Announcing Azure Monitor OpenTelemetry Distro

Matt McCleary

Sam Spencer

Our goal is to make Azure the most observable cloud. To that end, we are refactoring Azure’s native observability platform to be based on OpenTelemetry, an industry standard for instrumenting applications and transmitting telemetry.

These investments include plans to retrofit the Azure Monitor ingress and all our Azure SDKs to use OTLP for traces and metrics, making it possible to use any language OpenTelemetry supports on Azure. As part of these investments, we have strong support for observability in .NET, where telemetry can be collected using the OpenTelemetry SDK for .NET.

One advantage of OpenTelemetry is that it’s vendor-neutral. For example, the exporter model enables the data to be used with a variety of APM systems, including open-source projects such as Prometheus, Grafana, Jaeger & Zipkin, and commercial products such as Azure’s native monitoring solution, Azure Monitor.

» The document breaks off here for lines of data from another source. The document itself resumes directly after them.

Organism: Homo sapiens
Source: miEAA, GO Annotations indirect mature

microRNAs (78):
hsa-miR-1303, hsa-miR-365a-5p, hsa-miR-619-3p, hsa-miR-129-1-3p, hsa-miR-615-3p, hsa-miR-302b-3p, hsa-miR-128-3p, hsa-miR-8073, hsa-miR-221-5p, hsa-miR-372-3p, hsa-miR-379-5p, hsa-miR-125b-5p, hsa-miR-302d-3p, hsa-miR-4295, hsa-miR-6079, hsa-miR-1229-5p, hsa-miR-577, hsa-miR-580-3p, hsa-miR-30b-5p, hsa-miR-4536-5p, hsa-miR-130a-3p, hsa-miR-7-5p, hsa-miR-339-5p, hsa-miR-6809-5p, hsa-let-7a-5p,
hsa-miR-6077, hsa-miR-4696, hsa-miR-21-5p, hsa-miR-1253, hsa-miR-365b-5p, hsa-miR-484, hsa-miR-4775, hsa-miR-4670-3p, hsa-miR-1301-3p, hsa-miR-31-5p, hsa-miR-4650-3p, hsa-miR-6770-5p, hsa-miR-6779-3p, hsa-miR-375-3p, hsa-miR-7851-3p, hsa-miR-4475, hsa-miR-3925-5p, hsa-miR-4451, hsa-miR-193b-3p, hsa-miR-4687-5p, hsa-miR-301a-3p, hsa-miR-708-5p, hsa-miR-301b-3p, hsa-miR-223-3p, hsa-miR-216b-5p,
hsa-miR-520b-3p, hsa-miR-520d-3p, hsa-miR-1225-3p, hsa-miR-3123, hsa-miR-3529-5p, hsa-miR-1225-5p, hsa-miR-335-5p, hsa-miR-519a-3p, hsa-miR-519c-3p, hsa-miR-520c-3p, hsa-miR-3666, hsa-miR-149-5p, hsa-miR-520a-3p, hsa-miR-302c-3p, hsa-miR-3189-3p, hsa-miR-454-3p, hsa-miR-93-3p, hsa-miR-4799-5p, hsa-miR-520e-3p, hsa-miR-519b-3p, hsa-miR-302a-3p, hsa-miR-3128, hsa-miR-373-3p, hsa-miR-129-2-3p, hsa-miR-555,
hsa-miR-130b-3p, hsa-miR-302e, hsa-miR-874-3p

microRNA set: NAD+-histone H2BE35 glutamate ADP-ribosyltransferase activity (GO:0140822)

When it comes to Azure’s native observability solution, Azure Monitor, we want to make it as easy as possible for you to enable OpenTelemetry. The “Azure Monitor OpenTelemetry Distro” is your one-stop-shop to power Azure Monitor. While we are currently focused on lighting up Application Insights, we plan to expand this Distro to cover other scenarios within Azure Monitor in the future, such as piping special purpose logs/events to your own custom-defined table in Log Analytics.

OpenTelemetry and .NET can have different terminology for the same things – Open Telemetry is a cross platform standard where vendors create “distros” for multiple languages. While distro is often thought of in the context of Linux, in this case, the term “distro” is equivalent to library or package that bundles together OpenTelemetry components. For .NET this Distro is shipped as the Nuget Package Azure.Monitor.OpenTelemetry.AspNetCore and is backed by a github project.

Introducing ILogger Correlation

Before we get into the details of the Azure Monitor OpenTelemetry Distro, we want to catch you up on how far OpenTelemetry has come on .NET:

  • In March 2021, we announced that OpenTelemetry Tracing APIs would be part of .NET 5.
  • In June 2021, we announced that OpenTelemetry metrics API would be part of .NET 6.

With the help of the OpenTelemetry SDK, logging using ILogger now supports the automatic capturing of Activity IDs for correlation to traces, so all three signal types are now available for full end-to-end observability. The video shows how to see this correlation in Application Insights.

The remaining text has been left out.